Carly stops by briefly on her way to see Matt at the hospital. “Really?” she says when I give her a rundown of what happened. “I remember the alcove, sort of,” she says, her face pinched tight as if she can squeeze the memory out. “It's hazy.” She stares at me and shakes her head. “Eric wiped my memory? It just sounds way too motivated and illegal for my straight-laced, passive brother.”

I purse my lips. I'm getting tired of re-convincing Carly. At least this time, she's not mad. She has that same look Mom gets, as if the memories are sitting right there on the tip of her brain and she just can't see them. Like an itch that you can't reach, it must be frustrating. If Luke hadn't shown up, I might have the same itchy look on my face.

In the evening, Dad stops by my room. “I talked to Richard. He'll be speaking with Eric about staying away from you.”

“Thanks,” I mumble, though I'm pretty sure Eric won't care what his dad says. Not if his skewed idea of protecting me is because of some sacred oath he took as a guardian. And if Richard Ashe is in on it, it won't matter, anyway.

“And I want you home right after school Monday,” Dad continues.

“We have after-school rehearsal for the musical Monday, Wednesday, and Friday next week, and then every day the following week.”

Dad huffs, his face turning red. He stares over my head for a long second. Apparently even the seconds are sluggish this weekend. “You haven't told Mom yet that I'm in it, have you?” He shakes his head, looking tired. “I can,” I volunteer, “today.”

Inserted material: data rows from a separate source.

Nucleotide metabolism - Neisseria dentiae
KEGG pathway ndn01232
Organism: Neisseria dentiae (Prokaryotes > Bacteria > Betaproteobacteria > Neisseria)
Class: Pathway map

## Deoxyribonucleotide biosynthesis, ADP/GDP/CDP/UDP => dATP/dGTP/dCTP/dUTP (module M00053, complete in this genome)
1) ADP => dADP. dADP + Thioredoxin disulfide + H2O <=> Thioredoxin + ADP (R02017, EC 1.17.4.1). Catalysed by ribonucleoside-diphosphate reductase alpha chain: nrdA (H3L92_05485); ribonucleoside-diphosphate reductase beta chain: nrdB (H3L92_05475).
2) dADP <=> dATP. ATP + dADP <=> ADP + dATP (R01137, EC 2.7.4.6). Catalysed by nucleoside-diphosphate kinase: ndk (H3L92_08015).
3) New starting compound: GDP => dGDP. dGDP + Thioredoxin disulfide + H2O <=> GDP + Thioredoxin (R02019, EC 1.17.4.1). Catalysed by ribonucleoside-diphosphate reductase alpha chain: nrdA; ribonucleoside-diphosphate reductase beta chain: nrdB.
4) dGDP <=> dGTP. ATP + dGDP <=> ADP + dGTP (R01857, EC 2.7.4.6). Catalysed by nucleoside-diphosphate kinase: ndk.
5) New starting compound: CDP => dCDP. dCDP + Thioredoxin disulfide + H2O <=> Thioredoxin + CDP (R02024, EC 1.17.4.1). Catalysed by ribonucleoside-diphosphate reductase alpha chain: nrdA; ribonucleoside-diphosphate reductase beta chain: nrdB.
6) dCDP <=> dCTP. ATP + dCDP <=> ADP + dCTP (R02326, EC 2.7.4.6). Catalysed by nucleoside-diphosphate kinase: ndk.
7) New starting compound: UDP <=> dUDP. dUDP + Thioredoxin disulfide + H2O <=> Thioredoxin + UDP (R02018, EC 1.17.4.1). Catalysed by ribonucleoside-diphosphate reductase alpha chain: nrdA; ribonucleoside-diphosphate reductase beta chain: nrdB.
8) dUDP <=> dUTP. ATP + dUDP <=> ADP + dUTP (R02331, EC 2.7.4.6). Catalysed by nucleoside-diphosphate kinase: ndk.

## Pyrimidine deoxyribonucleotide biosynthesis, UDP => dTTP (module M00938, complete in this genome)
1) UDP <=> dUDP. Reaction R02018 (nrdA, nrdB), as in step 7 of module M00053.
2) dUDP <=> dUTP. Reaction R02331 (ndk), as in step 8 of module M00053.
3) dUTP => dUMP. dUTP + H2O <=> dUMP + Diphosphate (R02100, EC 3.6.1.23). Catalysed by dUTP diphosphatase: dut (H3L92_07770).
4) dUMP => dTMP. dUMP + 5,10-Methylenetetrahydrofolate <=> Dihydrofolate + dTMP (R02101, EC 2.1.1.45). Catalysed by thymidylate synthase: H3L92_08435.
5) dTMP => dTDP. ATP + dTMP <=> ADP + dTDP (R02094, EC 2.7.4.9). Catalysed by dTMP kinase: H3L92_08060.
6) dTDP <=> dTTP. ATP + dTDP <=> ADP + dTTP (R02093, EC 2.7.4.6). Catalysed by nucleoside-diphosphate kinase: ndk.

## Guanine ribonucleotide biosynthesis, IMP => GDP,GTP (module M00050, complete in this genome)
1) IMP => Xanthosine 5'-phosphate. IMP + NAD+ + H2O <=> Xanthosine 5'-phosphate + NADH + H+ (R01130, EC 1.1.1.205). Catalysed by IMP dehydrogenase: guaB (H3L92_02455).
2) Xanthosine 5'-phosphate => GMP. ATP + Xanthosine 5'-phosphate + Ammonia <=> AMP + Diphosphate + GMP (R01230, EC 6.3.5.2). Catalysed by GMP synthase (glutamine-hydrolysing): H3L92_03300, guaA (H3L92_08650). Alternatively: ATP + Xanthosine 5'-phosphate + L-Glutamine + H2O <=> AMP + Diphosphate + GMP + L-Glutamate (R01231, EC 6.3.5.2). Catalysed by GMP synthase (glutamine-hydrolysing): H3L92_03300, guaA.
3) GMP <=> GDP. ATP + GMP <=> ADP + GDP (R00332, EC 2.7.4.8). Catalysed by guanylate kinase: gmk (H3L92_04680).
4) GDP <=> GTP. ATP + GDP <=> ADP + GTP (R00330, EC 2.7.4.6). Catalysed by nucleoside-diphosphate kinase: ndk.

## Pyrimidine ribonucleotide biosynthesis, UMP => UDP/UTP,CDP/CTP (module M00052, complete in this genome)
1) UMP <=> UDP. ATP + UMP <=> ADP + UDP (R00158, EC 2.7.4.22). Catalysed by uridylate kinase: H3L92_11855.
2) UDP <=> UTP. ATP + UDP <=> ADP + UTP (R00156, EC 2.7.4.6). Catalysed by nucleoside-diphosphate kinase: ndk.
3) UTP => CTP. ATP + UTP + Ammonia <=> ADP + Orthophosphate + CTP (R00571, EC 6.3.4.2). Catalysed by CTP synthase: H3L92_01880. Alternatively: ATP + UTP + L-Glutamine + H2O <=> ADP + Orthophosphate + CTP + L-Glutamate (R00573, EC 6.3.4.2). Catalysed by CTP synthase: H3L92_01880.
4) CTP <=> CDP. ATP + CDP <=> ADP + CTP (R00570, EC 2.7.4.6). Catalysed by nucleoside-diphosphate kinase: ndk.

## Adenine ribonucleotide biosynthesis, IMP => ADP,ATP (module M00049, complete in this genome)
1) IMP => N6-(1,2-Dicarboxyethyl)-AMP. GTP + IMP + L-Aspartate <=> GDP + Orthophosphate + N6-(1,2-Dicarboxyethyl)-AMP (R01135, EC 6.3.4.4). Catalysed by adenylosuccinate synthase: H3L92_07775.
2) N6-(1,2-Dicarboxyethyl)-AMP => AMP. N6-(1,2-Dicarboxyethyl)-AMP <=> Fumarate + AMP (R01083, EC 4.3.2.2). Catalysed by adenylosuccinate lyase: purB (H3L92_12095).
3) AMP <=> ADP. ATP + AMP <=> 2 ADP (R00127, EC 2.7.4.3). Catalysed by adenylate kinase: adk (H3L92_02295).
4) ADP <=> ATP. ATP + NDP <=> ADP + Nucleoside triphosphate (R00331, EC 2.7.4.6). Catalysed by nucleoside-diphosphate kinase: ndk.

## Adenine ribonucleotide degradation, AMP => Urate (module M00958, partly present)
1) AMP => IMP. Reaction R00181. No gene of this genome is placed on this step.
2) IMP => Inosine. IMP + H2O <=> Inosine + Orthophosphate (R01126, EC 3.1.3.5). Catalysed by 5'/3'-nucleotidase: surE (H3L92_02670); 5'-nucleotidase / UDP-sugar diphosphatase: H3L92_02345.
3) From the substrate of step 1: AMP => Adenosine. AMP + H2O <=> Adenosine + Orthophosphate (R00183, EC 3.1.3.5). Catalysed by 5'/3'-nucleotidase: surE; 5'-nucleotidase / UDP-sugar diphosphatase: H3L92_02345.
4) Adenosine => Inosine. Adenosine + H2O <=> Inosine + Ammonia (R01560, EC 3.5.4.4). Catalysed by purine-nucleoside/S-methyl-5'-thioadenosine phosphorylase / adenosine deaminase: pgeF (H3L92_04160).
5) Inosine <=> Hypoxanthine. Inosine + Orthophosphate <=> Hypoxanthine + alpha-D-Ribose 1-phosphate (R01863, EC 2.4.2.1). Catalysed by purine-nucleoside/S-methyl-5'-thioadenosine phosphorylase / adenosine deaminase: pgeF.
6) Hypoxanthine => Xanthine. Reaction R01768 or R01769. No gene of this genome is placed on this step.
7) Xanthine => Urate. Reaction R02103 or R02107. No gene of this genome is placed on this step.

## Guanine ribonucleotide degradation, GMP => Urate (module M00959, partly present)
1) GMP => Guanosine. GMP + H2O <=> Guanosine + Orthophosphate (R01227, EC 3.1.3.5). Catalysed by 5'/3'-nucleotidase: surE; 5'-nucleotidase / UDP-sugar diphosphatase: H3L92_02345.
2) Guanosine <=> Guanine. Guanosine + Orthophosphate <=> Guanine + alpha-D-Ribose 1-phosphate (R02147, EC 2.4.2.1). Catalysed by purine-nucleoside/S-methyl-5'-thioadenosine phosphorylase / adenosine deaminase: pgeF.
3) Guanine => Xanthine. Reaction R01676. No gene of this genome is placed on this step.
4) Xanthine => Urate. Reaction R02103 or R02107. No gene of this genome is placed on this step.
One subsystem of Model Exported from COBRA Toolbox (hongzhonglu/yeast_GEM_multi_omics_analysis), a genome-scale metabolic model of Saccharomyces cerevisiae S288C: 39 reactions and 9 genes.

- decanoyl-CoA + H2O → CoA + decanoate + H+ in the cytoplasm. peroxisomal acyl-CoA thioesterase, encoded by TES1.
- H2O + lauroyl-CoA → CoA + H+ + laurate in the cytoplasm. peroxisomal acyl-CoA thioesterase, encoded by TES1.
- H2O + palmitoyl-CoA → CoA + H+ + palmitate in the cytoplasm. peroxisomal acyl-CoA thioesterase, encoded by TES1.
- H2O + myristoyl-CoA → CoA + H+ + myristate in the cytoplasm. peroxisomal acyl-CoA thioesterase, encoded by TES1.
- H2O + stearoyl-CoA → CoA + H+ + stearate in the cytoplasm. peroxisomal acyl-CoA thioesterase, encoded by TES1.
- H2O + octanoyl-CoA → CoA + H+ + octanoate in the cytoplasm. peroxisomal acyl-CoA thioesterase, encoded by TES1.
- H+ + NADPH + trans-but-2-enoyl-ACP → NADP(+) + butanoyl-ACP in the cytoplasm. enoyl-ACP reductase (butanoyl-ACP), encoded by ETR1.
- H+ + NADPH + trans-hex-2-enoyl-ACP → NADP(+) + hexanoyl-ACP in the cytoplasm. enoyl-ACP reductase (hexanoyl-ACP), encoded by ETR1.
- H+ + NADPH + trans-oct-2-enoyl-ACP → NADP(+) + octanoyl-ACP in the cytoplasm. enoyl-ACP reductase (octanoyl-ACP), encoded by ETR1.
- lauroyl-CoA + malonyl-CoA + H+ → CO2 + CoA + 3-oxotetradecanoyl-CoA in the cytoplasm. elongase I (3-oxotetradecanoyl-CoA), encoded by ELO1.
- H+ + 3-oxotetradecanoyl-CoA + NADPH → NADP(+) + (S)-3-hydroxytetradecanoyl-CoA in the cytoplasm. B-ketoacyl-CoA reductase ((S)-3-hydroxytetradecanoyl-CoA), encoded by IFA38.
- H+ + NADPH + trans-tetradec-2-enoyl-CoA → myristoyl-CoA + NADP(+) in the cytoplasm. trans-2-enoyl-CoA reductase (n-C14:0CoA), encoded by TSC13.
- malonyl-CoA + H+ + myristoyl-CoA → CO2 + CoA + 3-oxopalmitoyl-CoA in the cytoplasm. elongase I (3-oxopalmitoyl-CoA), encoded by ELO1.
- H+ + 3-oxopalmitoyl-CoA + NADPH → NADP(+) + (S)-3-hydroxypalmitoyl-CoA in the cytoplasm. B-ketoacyl-CoA reductase ((S)-3-hydroxypalmitoyl-CoA), encoded by IFA38.
- H+ + NADPH + trans-hexadec-2-enoyl-CoA → palmitoyl-CoA + NADP(+) in the cytoplasm. trans-2-enoyl-CoA reductase (n-C16:0CoA), encoded by TSC13.
- malonyl-CoA + H+ + palmitoyl-CoA → CO2 + CoA + 3-oxooctadecanoyl-CoA in the cytoplasm. elongase II (3-oxooctadecanoyl-CoA), encoded by ELO2.
- H+ + 3-oxooctadecanoyl-CoA + NADPH → NADP(+) + 3-hydroxyoctadecanoyl-CoA in the cytoplasm. B-ketoacyl-CoA reductase (3-hydroxyoctadecanoyl-CoA), encoded by IFA38.
- H+ + palmitoyl-CoA + oxygen + NADH → 2 H2O + palmitoleoyl-CoA(4-) + NAD in the cytoplasm. palmitoyl-CoA desaturase (n-C16:0CoA -> n-C16:1CoA), ER membrane, encoded by OLE1.
- H+ + NADPH + trans-octadec-2-enoyl-CoA → stearoyl-CoA + NADP(+) in the cytoplasm. trans-2-enoyl-CoA reductase (n-C18:0CoA), encoded by TSC13.
- malonyl-CoA + H+ + stearoyl-CoA → CO2 + CoA + 3-oxoicosanoyl-CoA in the cytoplasm. elongase II or III (3-oxoicosanoyl-CoA), encoded by ELO2 or ELO3.
- H+ + 3-oxoicosanoyl-CoA + NADPH → NADP(+) + 3-hydroxyicosanoyl-CoA in the cytoplasm. B-ketoacyl-CoA reductase (3-hydroxyicosanoyl-CoA), encoded by IFA38.
- H+ + stearoyl-CoA + oxygen + NADH → 2 H2O + NAD + oleoyl-CoA in the cytoplasm. stearoyl-CoA desaturase (n-C18:0CoA -> n-C18:1CoA), ER membrane, encoded by OLE1.
- H+ + NADPH + trans-icos-2-enoyl-CoA → icosanoyl-CoA + NADP(+) in the cytoplasm. trans-2-enoyl-CoA reductase (n-C20:0CoA), encoded by TSC13.
- malonyl-CoA + H+ + icosanoyl-CoA → CO2 + CoA + 3-oxodocosanoyl-CoA in the cytoplasm. elongase II or III (3-oxodocosanoyl-CoA), encoded by ELO2 or ELO3.
- H+ + 3-oxodocosanoyl-CoA + NADPH → NADP(+) + 3-hydroxydocosanoyl-CoA in the cytoplasm. B-ketoacyl-CoA reductase (3-hydroxydocosanoyl-CoA), encoded by IFA38.
- 3-hydroxydocosanoyl-CoA ⇌ H2O + trans-docos-2-enoyl-CoA in the cytoplasm. B-hydroxyacyl-CoA dehydratase (trans-docos-2-enoyl-CoA), encoded by PHS1.
- H+ + NADPH + trans-docos-2-enoyl-CoA → docosanoyl-CoA + NADP(+) in the cytoplasm. trans-2-enoyl-CoA reductase (n-C22:0CoA), encoded by TSC13.
- malonyl-CoA + H+ + docosanoyl-CoA → CO2 + CoA + 3-oxotetracosanoyl-CoA in the cytoplasm. elongase II or III (3-oxotetracosanoyl-CoA), encoded by ELO2 or ELO3.
- H+ + 3-oxotetracosanoyl-CoA + NADPH → NADP(+) + 3-hydroxytetracosanoyl-CoA in the cytoplasm. B-ketoacyl-CoA reductase (3-hydroxytetracosanoyl-CoA), encoded by IFA38. MetaNetX ID curated (PR #220)
- 3-hydroxytetracosanoyl-CoA → H2O + trans-tetracos-2-enoyl-CoA in the cytoplasm. B-hydroxyacyl-CoA dehydratase (trans-tetracos-2-enoyl-CoA), encoded by PHS1. MetaNetX ID curated (PR #220) | rxnDirection curated (PR #227)
- H+ + NADPH + trans-tetracos-2-enoyl-CoA → tetracosanoyl-CoA + NADP(+) in the cytoplasm. trans-2-enoyl-CoA reductase (n-C24:0CoA), encoded by TSC13.
- malonyl-CoA + H+ + tetracosanoyl-CoA → CO2 + CoA + 3-oxohexacosanoyl-CoA in the cytoplasm. elongase III (3-oxohexacosanoyl-CoA), encoded by ELO3.
- H+ + 3-oxohexacosanoyl-CoA + NADPH → NADP(+) + (S)-3-hydroxyhexacosanoyl-CoA in the cytoplasm. B-ketoacyl-CoA reductase ((S)-3-hydroxyhexacosanoyl-CoA), encoded by IFA38.
- H+ + NADPH + trans-hexacos-2-enoyl-CoA → NADP(+) + hexacosanoyl-CoA in the cytoplasm. trans-2-enoyl-CoA reductase (n-C26:0CoA), encoded by TSC13.
- H2O + butanoyl-CoA → CoA + 5 H+ + butyrate in the cytoplasm. peroxisomal acyl-CoA thioesterase (4:0), encoded by TES1. model.S(608,926) curated (PR #222)
- H2O + hexanoyl-CoA → CoA + 5 H+ + hexanoate in the cytoplasm. peroxisomal acyl-CoA thioesterase (6:0), encoded by TES1. model.S(608,927) curated (PR #222)
- H2O + palmitoleoyl-CoA(4-) → CoA + H+ + palmitoleate in the cytoplasm. peroxisomal acyl-CoA thioesterase (16:1), encoded by TES1.
- H2O + oleoyl-CoA → CoA + H+ + oleate in the cytoplasm. peroxisomal acyl-CoA thioesterase (18:1), encoded by TES1.
- H2O + trans-2,cis-9-octadecadienoyl-CoA → CoA + H+ + (9Z,12Z)-octadecadienoate in the cytoplasm. palmitoyl-CoA hydrolase, no gene assigned. metabolites observed in metabolomics data (PR #156)

Subsystem: Biosynthesis of unsaturated fatty acids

“She's so delicate still, and after the other night–”

“I think she's stronger than you think, Dad,” I say past the heat infusing my face. He hasn't questioned me further about Friday. I wonder how long that will last.

“I'll tell her while you're at school Monday. Come home right after practice.”

When he leaves I check the windows again, scratch Mica's belly and try to lose myself in one of my favorite books. The heroine's predicament is uncannily similar to mine and I know there is a happy ending. I've read it five times. But when I try to imagine my own happy ending, it seems rather impossible. After all, the book is only fiction and I'm living in a real-life drama with no way out. When I check the clock, only fifteen minutes have passed. I flop back on my bed and throw my arm over my eyes in a dramatic huff.

“Is the book that bad? So many people are enthralled by it.”

I gasp and surge upward, almost falling off the bed. Luke stands in the shadows near my closet. “God, Luke! You scared the hell out of me!” I whisper-yell and eye the shut door.

He crosses to me, the repentance on his face at war with a grin. “I'm sorry.” He follows my gaze. “They're downstairs watching TV.”

I sit on the edge of the bed. “How did you get in here?”

His grin increases and I remember before he can say anything. He moves his fingers and I feel a tickle at the back of my neck. “Locks, clasps, all easy to open.” My necklace falls down my shirt, catching in the lip of my bra. I fish it out.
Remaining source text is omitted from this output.